• [WHAT YOU ARE ASKED TO DO]
Given the material below, return only the lines starting at the line with "KEGG R02611; MetaNetX MNXR95722" and ending at the line with "17. 1-hydroxymethylnaphthalene:NAD+ oxidoreductase, EC", exactly as they appear.

• [GIVEN INFORMATION]
One subsystem of Serinicoccus-marinus (paromita98/RECONSTRUCTION-OF-GENOME-SCALE-METABOLIC-MODEL), a genome-scale metabolic model of Serinicoccus marinus: 24 reactions and 5 genes.

1. L-Tryptophan:2-oxoglutarate aminotransferase, EC 2.6.1.1, 2.6.1.57, 2.6.1.27
   2-Oxoglutarate + L-Tryptophan <=> L-Glutamate + Indolepyruvate  (cytosol)
   Genes: NZ_CP043808_1_2527599_2528771
   KEGG R00684; MetaNetX MNXR104947

2. L-Phenylalanine:2-oxoglutarate aminotransferase, EC 2.6.1.1, 2.6.1.57, 2.6.1.27
   2-Oxoglutarate + L-Phenylalanine <=> L-Glutamate + Phenylpyruvate  (cytosol)
   Genes: NZ_CP043808_1_2527599_2528771
   MetaNetX MNXR102631

3. 5-Hydroxy-L-tryptophan:2-oxoglutarate aminotransferase, EC 2.6.1.1, 2.6.1.57, 2.6.1.27
   2-Oxoglutarate + 5-Hydroxy-L-tryptophan <=> L-Glutamate + 5-Hydroxyindolepyruvate  (cytosol)
   Genes: NZ_CP043808_1_2527599_2528771
   MetaNetX MNXR107675

4. L-phenylalanine:pyruvate aminotransferase, EC 2.6.1.58
   Pyruvate + L-Phenylalanine <=> L-Alanine + Phenylpyruvate  (cytosol)
   MetaNetX MNXR106646

5. L-tyrosine:pyruvate aminotransferase, EC 2.6.1.58
   Pyruvate + L-Tyrosine <=> L-Alanine + p-hydroxyphenylpyruvate  (cytosol)

6. phenylpyruvate carboxy-lyase (phenylacetaldehyde-forming), EC 4.1.1.43
   H+ + Phenylpyruvate => CO2 + alpha-Tolualdehyde  (cytosol)
   Genes: NZ_CP043808_1_2932312_2931356 or NZ_CP043808_1_3044951_3045910
   MetaNetX MNXR103152

7. Phenylethylalcohol:NAD+ oxidoreductase, EC 1.1.1.1
   NAD + 2-phenylethanol <=> H+ + NADH + alpha-Tolualdehyde  (cytosol)
   KEGG R02611; MetaNetX MNXR95722

8. 3-(indol-3-yl)pyruvate carboxy-lyase [(2-indol-3-yl)acetaldehyde-forming], EC 4.1.1.43
   H+ + Indolepyruvate => CO2 + Indoleacetaldehyde  (cytosol)
   Genes: NZ_CP043808_1_2932312_2931356 or NZ_CP043808_1_3044951_3045910
   KEGG R01974; MetaNetX MNXR100837

9. Ethanol:NAD+ oxidoreductase, EC 1.1.1.1
   NAD + Ethanol <=> H+ + NADH + Acetaldehyde  (cytosol)
   KEGG R00754; MetaNetX MNXR95725

10. Glycerol:NAD+ oxidoreductase, EC 1.1.1.21, 1.1.1.139
   NAD + Glycerol <=> H+ + NADH + D-Glyceraldehyde  (cytosol)
   Genes: NZ_CP043808_1_1669640_1670455 or NZ_CP043808_1_2818949_2818134
   KEGG R01036; MetaNetX MNXR95709

11. Retinol:NAD+ oxidoreductase, EC 1.1.1.1
   NAD + Retinol <=> H+ + NADH + Retinal  (cytosol)
   KEGG R02124; MetaNetX MNXR103439

12. Propane-1,3-diol:NAD+ 1-oxidoreductase, EC 1.1.1.1
   H+ + NADH + Propanal <=> NAD + Optal  (cytosol)
   KEGG R02377; MetaNetX MNXR95727

13. 4-Hydroxyphenylethanol:NAD+ oxidoreductase, EC 1.1.1.1
   NAD + Tyrosol <=> H+ + NADH + 4-Hydroxyphenylacetaldehyde  (cytosol)
   KEGG R04304; MetaNetX MNXR108795

14. rxn03282, EC 1.1.1.1
   NAD + 5beta-Cholestane-3alpha,7alpha,26-triol <=> H+ + NADH + 3alpha,7alpha-Dihydroxy-5beta-cholestan-26-al  (cytosol)
   KEGG R04805; MetaNetX MNXR109129

15. 3,4-Dihydroxyphenylethyleneglycol:NAD+ oxidoreductase, EC 1.1.1.1
   NAD + 3,4-Dihydroxyphenylethyleneglycol <=> H+ + NADH + 3,4-Dihydroxymandelaldehyde  (cytosol)
   KEGG R04880; MetaNetX MNXR94833

16. 3-Methylbutanol:NAD(P) oxidoreductase, EC 1.1.1.1
   NAD + Isoamyl alcohol <=> H+ + NADH + 3-Methylbutanal  (cytosol)
   MetaNetX MNXR95720

17. 1-hydroxymethylnaphthalene:NAD+ oxidoreductase, EC 1.1.1.1
   NAD + 1-Naphthalenemethanol <=> H+ + NADH + 1-Naphthaldehyde  (cytosol)
   KEGG R06917; MetaNetX MNXR110642

18. (2-naphthyl)methanol:NAD+ oxidoreductase, EC 1.1.1.1
   NAD + (2-Naphthyl)methanol <=> H+ + NADH + 2-Naphthaldehyde  (cytosol)
   KEGG R06927; MetaNetX MNXR110652

19. Trichloroethanol:NAD+ oxidoreductase, EC 1.1.1.1
   H+ + NADH + Chloral hydrate => H2O + NAD + Trichloroethanol  (cytosol)
   KEGG R07105; MetaNetX MNXR110813

20. alcophosphamide:NAD+ oxidoreductase, EC 1.1.1.1
   H+ + NADH + Aldophosphamide <=> NAD + Alcophosphamide  (cytosol)
   KEGG R08281; MetaNetX MNXR111836

21. 2-phenyl-1,3-propanediol monocarbamate:NAD+ oxidoreductase, EC 1.1.1.1
   NAD + 2-Phenyl-1,3-propanediol monocarbamate <=> H+ + NADH + 3-Carbamoyl-2-phenylpropionaldehyde  (cytosol)
   KEGG R08306; MetaNetX MNXR111858

22. 4-hydroxy-5-phenyltetrahydro-1,3-oxazin-2-one:NAD+ oxidoreductase, EC 1.1.1.1
   NAD + 4-Hydroxy-5-phenyltetrahydro-1,3-oxazin-2-one <=> H+ + NADH + 5-Phenyl-1,3-oxazinane-2,4-dione  (cytosol)
   KEGG R08310; MetaNetX MNXR111862

23. trans-3-Chloro-2-propene-1-ol:NAD+ oxidoreductase, EC 1.1.1.1
   NAD + trans-3-Chloro-2-propene-1-ol <=> H+ + NADH + 3-Chloroallyl aldehyde  (cytosol)
   KEGG R05233; MetaNetX MNXR109409

24. cis-3-Chloro-2-propene-1-ol:NAD+ oxidoreductase, EC 1.1.1.1
   NAD + cis-3-Chloro-2-propene-1-ol <=> H+ + NADH + cis-3-Chloroallyl aldehyde  (cytosol)
   KEGG R05234; MetaNetX MNXR109410

Genes: NZ_CP043808_1_2527599_2528771, NZ_CP043808_1_1669640_1670455, NZ_CP043808_1_2818949_2818134, NZ_CP043808_1_2932312_2931356, NZ_CP043808_1_3044951_3045910

Subsystem: L-phenylalanine degradation III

• [RESULT OF THE EXERCISE]
   KEGG R02611; MetaNetX MNXR95722

8. 3-(indol-3-yl)pyruvate carboxy-lyase [(2-indol-3-yl)acetaldehyde-forming], EC 4.1.1.43
   H+ + Indolepyruvate => CO2 + Indoleacetaldehyde  (cytosol)
   Genes: NZ_CP043808_1_2932312_2931356 or NZ_CP043808_1_3044951_3045910
   KEGG R01974; MetaNetX MNXR100837

9. Ethanol:NAD+ oxidoreductase, EC 1.1.1.1
   NAD + Ethanol <=> H+ + NADH + Acetaldehyde  (cytosol)
   KEGG R00754; MetaNetX MNXR95725

10. Glycerol:NAD+ oxidoreductase, EC 1.1.1.21, 1.1.1.139
   NAD + Glycerol <=> H+ + NADH + D-Glyceraldehyde  (cytosol)
   Genes: NZ_CP043808_1_1669640_1670455 or NZ_CP043808_1_2818949_2818134
   KEGG R01036; MetaNetX MNXR95709

11. Retinol:NAD+ oxidoreductase, EC 1.1.1.1
   NAD + Retinol <=> H+ + NADH + Retinal  (cytosol)
   KEGG R02124; MetaNetX MNXR103439

12. Propane-1,3-diol:NAD+ 1-oxidoreductase, EC 1.1.1.1
   H+ + NADH + Propanal <=> NAD + Optal  (cytosol)
   KEGG R02377; MetaNetX MNXR95727

13. 4-Hydroxyphenylethanol:NAD+ oxidoreductase, EC 1.1.1.1
   NAD + Tyrosol <=> H+ + NADH + 4-Hydroxyphenylacetaldehyde  (cytosol)
   KEGG R04304; MetaNetX MNXR108795

14. rxn03282, EC 1.1.1.1
   NAD + 5beta-Cholestane-3alpha,7alpha,26-triol <=> H+ + NADH + 3alpha,7alpha-Dihydroxy-5beta-cholestan-26-al  (cytosol)
   KEGG R04805; MetaNetX MNXR109129

15. 3,4-Dihydroxyphenylethyleneglycol:NAD+ oxidoreductase, EC 1.1.1.1
   NAD + 3,4-Dihydroxyphenylethyleneglycol <=> H+ + NADH + 3,4-Dihydroxymandelaldehyde  (cytosol)
   KEGG R04880; MetaNetX MNXR94833

16. 3-Methylbutanol:NAD(P) oxidoreductase, EC 1.1.1.1
   NAD + Isoamyl alcohol <=> H+ + NADH + 3-Methylbutanal  (cytosol)
   MetaNetX MNXR95720

17. 1-hydroxymethylnaphthalene:NAD+ oxidoreductase, EC 1.1.1.1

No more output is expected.